*PROVIDED DATA*:
------------------------------------------------------------
46. 7-Amino Nitrozepam diffusion extracellular to periplasm
   7-Amino Nitrozepam [extracellular space] <=> 7-Amino Nitrozepam [periplasm]

47. 7-Amino Nitrozepam transport, reversible, hypothetical reaction, periplasmatic
   7-Amino Nitrozepam [periplasm] <=> 7-Amino Nitrozepam [cytosol]

48. Arbutin diffusion extracellular to periplasm
   Arbutin [extracellular space] <=> Arbutin [periplasm]

49. arbutin transport via PEP:Pyr PTS, periplasmatic
   Arbutin [periplasm] + Phosphoenolpyruvate [cytosol] => Arbutin 6-phosphate [cytosol] + Pyruvate [cytosol]

50. L-arginine diffusion extracellular to periplasm
   L-arginine [extracellular space] <=> L-arginine [periplasm]

51. L arginine transport in via proton symport, periplasmatic
   L-arginine [periplasm] + H+ [periplasm] => L-arginine [cytosol] + H+ [cytosol]

52. Y+Lat2 Utilized Transport, periplasmatic
   L-arginine [periplasm] + Ornithine [cytosol] <=> L-arginine [cytosol] + Ornithine [periplasm]

53. ornithine transport via ABC system, periplasmatic, EC 3.6.3.21
   ATP [cytosol] + H2O [cytosol] + Ornithine [periplasm] => ADP [cytosol] + H+ [cytosol] + Ornithine [cytosol] + phosphate [cytosol]

54. Ornithine diffusion extracellular to periplasm
   Ornithine [extracellular space] <=> Ornithine [periplasm]

55. L-aspartate diffusion extracellular to periplasm
   L-aspartate [extracellular space] <=> L-aspartate [periplasm]

56. L-aspartate transport via ABC system, periplasmatic, EC 3.6.3.21
   L-aspartate [periplasm] + ATP [cytosol] + H2O [cytosol] => ADP [cytosol] + L-aspartate [cytosol] + H+ [cytosol] + phosphate [cytosol]

57. L-aspartate reversible transport via proton symport, periplasmatic
   L-aspartate [periplasm] + H+ [periplasm] <=> L-aspartate [cytosol] + H+ [cytosol]

58. Aspartate transport via proton symport (2 H) irreversible, periplasmatic
   L-aspartate [periplasm] + 2 H+ [periplasm] => L-aspartate [cytosol] + 2 H+ [cytosol]

59. butanesulfonate diffusion extracellular to periplasm
   butanesulfonate [extracellular space] <=> butanesulfonate [periplasm]

60. butanesulfonate transport via ABC system, periplasmatic
   ATP [cytosol] + butanesulfonate [periplasm] + H2O [cytosol] => ADP [cytosol] + butanesulfonate [cytosol] + H+ [cytosol] + phosphate [cytosol]

61. butyrate diffusion extracellular to periplasm
   Butyrate [extracellular space] <=> Butyrate [periplasm]

62. Butyrate Transport via Proton Symport, Reversible, periplasmatic
   Butyrate [periplasm] + H+ [periplasm] <=> Butyrate [cytosol] + H+ [cytosol]

63. calcium(2+) diffusion extracellular to periplasm, EC 3.6.3.8
   calcium(2+) [extracellular space] <=> calcium(2+) [periplasm]

64. Calcium transport via proton antiport, irreversible, periplasmatic
   calcium(2+) [periplasm] + H+ [cytosol] => calcium(2+) [cytosol] + H+ [periplasm]

65. Cob(I)alamin diffusion extracellular to periplasm
   Cob(I)alamin [extracellular space] <=> Cob(I)alamin [periplasm]

66. Cob(1)alamin transport via ABC system, periplasmatic, EC 3.6.3.33
   ATP [cytosol] + Cob(I)alamin [periplasm] + H2O [cytosol] => ADP [cytosol] + Cob(I)alamin [cytosol] + H+ [cytosol] + phosphate [cytosol]

67. Cob(II)alamin diffusion extracellular to periplasm
   Cob(II)alamin [extracellular space] <=> Cob(II)alamin [periplasm]

68. Cob(II)alamin transport via ABC system, periplasmatic
   ATP [cytosol] + Cob(II)alamin [periplasm] + H2O [cytosol] => ADP [cytosol] + Cob(II)alamin [cytosol] + H+ [cytosol] + phosphate [cytosol]

69. cadmium transport out via ABC system, periplasmatic
   ATP [cytosol] + Cadmium [cytosol] + H2O [cytosol] => ADP [cytosol] + Cadmium [periplasm] + H+ [cytosol] + phosphate [cytosol]

70. cadmium transport out via antiport, reversible, periplasmatic
   Cadmium [cytosol] + H+ [periplasm] + potassium [periplasm] <=> Cadmium [periplasm] + H+ [cytosol] + potassium [cytosol]

71. Cadmium diffusion extracellular to periplasm
   Cadmium [extracellular space] <=> Cadmium [periplasm]

72. potassium transport via uniport reversible (facilitated diffusion), periplasmatic
   potassium [periplasm] <=> potassium [cytosol]

73. potassium proton antiporter irreversible, periplasmatic
   H+ [periplasm] + potassium [cytosol] => H+ [cytosol] + potassium [periplasm]

74. potassium diffusion extracellular to periplasm
   potassium [extracellular space] <=> potassium [periplasm]

75. ZN2t4, periplasmatic
   H+ [periplasm] + potassium [periplasm] + Zinc [cytosol] <=> H+ [cytosol] + potassium [cytosol] + Zinc [periplasm]

76. Zinc diffusion extracellular to periplasm
   Zinc [extracellular space] <=> Zinc [periplasm]

77. zinc transport via ABC system, periplasmatic, EC 3.6.3.5
   ATP [cytosol] + H2O [cytosol] + Zinc [periplasm] => ADP [cytosol] + H+ [cytosol] + phosphate [cytosol] + Zinc [cytosol]

78. L-cysteinylglycine diffusion extracellular to periplasm
   L-cysteinylglycine [extracellular space] <=> L-cysteinylglycine [periplasm]

79. L-cysteinylglycine transport via ABC system, periplasmatic
   ATP [cytosol] + L-cysteinylglycine [periplasm] + H2O [cytosol] => ADP [cytosol] + L-cysteinylglycine [cytosol] + H+ [cytosol] + phosphate [cytosol]

80. Chloramphenicol diffusion extracellular to periplasm
   Chloramphenicol [extracellular space] <=> Chloramphenicol [periplasm]

81. Chloramphenicol transport, reversible, hypothetical reaction, periplasmatic
   Chloramphenicol [periplasm] <=> Chloramphenicol [cytosol]

82. Choline diffusion extracellular to periplasm
   Choline [extracellular space] <=> Choline [periplasm]

83. choline transport via proton symport, reversible, periplasmatic
   Choline [periplasm] + H+ [periplasm] <=> Choline [cytosol] + H+ [cytosol]

84. Citrate diffusion extracellular to periplasm
   Citrate [extracellular space] <=> Citrate [periplasm]

85. iron (III) dicitrate transport via ABC system, periplasmatic
   ATP [cytosol] + 2 Citrate [periplasm] + Fe3+ [periplasm] + H2O [cytosol] => ADP [cytosol] + 2 Citrate [cytosol] + Fe3+ [cytosol] + H+ [cytosol] + phosphate [cytosol]

86. Chloride diffusion extracellular to periplasm
   Chloride [extracellular space] <=> Chloride [periplasm]

87. Major Facilitator(MFS) TCDB:2.A.1.14.6, periplasmatic
   Chloride [periplasm] <=> Chloride [cytosol]

88. carbon dioxide diffusion extracellular to periplasm
   CO2 [extracellular space] <=> CO2 [periplasm]

89. CO2 Transporter via Diffusion, periplasmatic
   CO2 [periplasm] <=> CO2 [cytosol]

90. Co2+ diffusion extracellular to periplasm
   Co2+ [extracellular space] <=> Co2+ [periplasm]

91. cobalt transport in/out via permease (no H+), periplasmatic
   Co2+ [cytosol] <=> Co2+ [periplasm]

92. cytosine diffusion extracellular to periplasm
   cytosine [extracellular space] <=> cytosine [periplasm]

93. cytosine transport in via proton symport, periplasmatic
   cytosine [periplasm] + H+ [periplasm] => cytosine [cytosol] + H+ [cytosol]

94. Cu2+ diffusion extracellular to periplasm
   Cu2+ [extracellular space] <=> Cu2+ [periplasm]

95. Copper transport via ABC system, periplasmatic
   ATP [cytosol] + Cu2+ [periplasm] + H2O [cytosol] => ADP [cytosol] + Cu2+ [cytosol] + H+ [cytosol] + phosphate [cytosol]

96. Copper export via ATPase, periplasmatic
   ATP [cytosol] + Cu2+ [cytosol] + H2O [cytosol] => ADP [cytosol] + Cu2+ [periplasm] + H+ [cytosol] + phosphate [cytosol]

97. Clonazepam diffusion extracellular to periplasm
   Clonazepam [extracellular space] <=> Clonazepam [periplasm]

98. Clonazepam transport, reversible, hypothetical reaction, periplasmatic
   Clonazepam [periplasm] <=> Clonazepam [cytosol]

99. ethanesulfonate diffusion extracellular to periplasm
   ethanesulfonate [extracellular space] <=> ethanesulfonate [periplasm]

100. ethanesulfonate transport via ABC system, periplasmatic
   ATP [cytosol] + ethanesulfonate [periplasm] + H2O [cytosol] => ADP [cytosol] + ethanesulfonate [cytosol] + H+ [cytosol] + phosphate [cytosol]

101. ethanol diffusion extracellular to periplasm
   Ethanol [extracellular space] <=> Ethanol [periplasm]

102. ethanol reversible transport via proton symport, periplasmatic
   Ethanol [periplasm] + H+ [periplasm] <=> Ethanol [cytosol] + H+ [cytosol]

103. 5-Fluorocytosine diffusion extracellular to periplasm
   5-Fluorocytosine [extracellular space] <=> 5-Fluorocytosine [periplasm]

104. 5-fluorocytosine transport via Faciliated Diffusion, periplasmatic
   5-Fluorocytosine [periplasm] <=> 5-Fluorocytosine [cytosol]

105. Fe2+ diffusion extracellular to periplasm
   Fe2+ [extracellular space] <=> Fe2+ [periplasm]

106. iron (II) transport via ABC system, periplasmatic
   ATP [cytosol] + Fe2+ [periplasm] + H2O [cytosol] => ADP [cytosol] + Fe2+ [cytosol] + H+ [cytosol] + phosphate [cytosol]

107. Fe3+ diffusion extracellular to periplasm
   Fe3+ [extracellular space] <=> Fe3+ [periplasm]

108. iron (III) transport via ABC system, periplasmatic, EC 3.6.3.30
   ATP [cytosol] + Fe3+ [periplasm] + H2O [cytosol] => ADP [cytosol] + Fe3+ [cytosol] + H+ [cytosol] + phosphate [cytosol]

109. Ferrichrome diffusion extracellular to periplasm
   Ferrichrome [extracellular space] <=> Ferrichrome [periplasm]

110. Ferrichrome transport via ABC module, periplasmatic, EC 3.6.3.34
   ATP [cytosol] + Ferrichrome [periplasm] + H2O [cytosol] => ADP [cytosol] + Ferrichrome [cytosol] + H+ [cytosol] + phosphate [cytosol]

111. D-Fructose diffusion extracellular to periplasm
   D-Fructose [extracellular space] <=> D-Fructose [periplasm]

112. D-fructose transport via PEP:Pyr PTS, periplasmatic
   D-Fructose [periplasm] + Phosphoenolpyruvate [cytosol] => D-Fructose 1-phosphate [cytosol] + Pyruvate [cytosol]

113. Fumarate diffusion extracellular to periplasm
   Fumarate [extracellular space] <=> Fumarate [periplasm]

114. Fumarate transport via proton symport (2 H), periplasmatic
   Fumarate [periplasm] + 2 H+ [periplasm] => Fumarate [cytosol] + 2 H+ [cytosol]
------------------------------------------------------------
*WHAT YOU HAVE TO DO*:
All that is needed is the exact run of lines above from the line containing "L-arginine [extracellular space]" through the line containing "calcium(2+) [extracellular space]", both of them included.

*SOLUTION BELOW*:
   L-arginine [extracellular space] <=> L-arginine [periplasm]

51. L arginine transport in via proton symport, periplasmatic
   L-arginine [periplasm] + H+ [periplasm] => L-arginine [cytosol] + H+ [cytosol]

52. Y+Lat2 Utilized Transport, periplasmatic
   L-arginine [periplasm] + Ornithine [cytosol] <=> L-arginine [cytosol] + Ornithine [periplasm]

53. ornithine transport via ABC system, periplasmatic, EC 3.6.3.21
   ATP [cytosol] + H2O [cytosol] + Ornithine [periplasm] => ADP [cytosol] + H+ [cytosol] + Ornithine [cytosol] + phosphate [cytosol]

54. Ornithine diffusion extracellular to periplasm
   Ornithine [extracellular space] <=> Ornithine [periplasm]

55. L-aspartate diffusion extracellular to periplasm
   L-aspartate [extracellular space] <=> L-aspartate [periplasm]

56. L-aspartate transport via ABC system, periplasmatic, EC 3.6.3.21
   L-aspartate [periplasm] + ATP [cytosol] + H2O [cytosol] => ADP [cytosol] + L-aspartate [cytosol] + H+ [cytosol] + phosphate [cytosol]

57. L-aspartate reversible transport via proton symport, periplasmatic
   L-aspartate [periplasm] + H+ [periplasm] <=> L-aspartate [cytosol] + H+ [cytosol]

58. Aspartate transport via proton symport (2 H) irreversible, periplasmatic
   L-aspartate [periplasm] + 2 H+ [periplasm] => L-aspartate [cytosol] + 2 H+ [cytosol]

59. butanesulfonate diffusion extracellular to periplasm
   butanesulfonate [extracellular space] <=> butanesulfonate [periplasm]

60. butanesulfonate transport via ABC system, periplasmatic
   ATP [cytosol] + butanesulfonate [periplasm] + H2O [cytosol] => ADP [cytosol] + butanesulfonate [cytosol] + H+ [cytosol] + phosphate [cytosol]

61. butyrate diffusion extracellular to periplasm
   Butyrate [extracellular space] <=> Butyrate [periplasm]

62. Butyrate Transport via Proton Symport, Reversible, periplasmatic
   Butyrate [periplasm] + H+ [periplasm] <=> Butyrate [cytosol] + H+ [cytosol]

63. calcium(2+) diffusion extracellular to periplasm, EC 3.6.3.8
   calcium(2+) [extracellular space] <=> calcium(2+) [periplasm]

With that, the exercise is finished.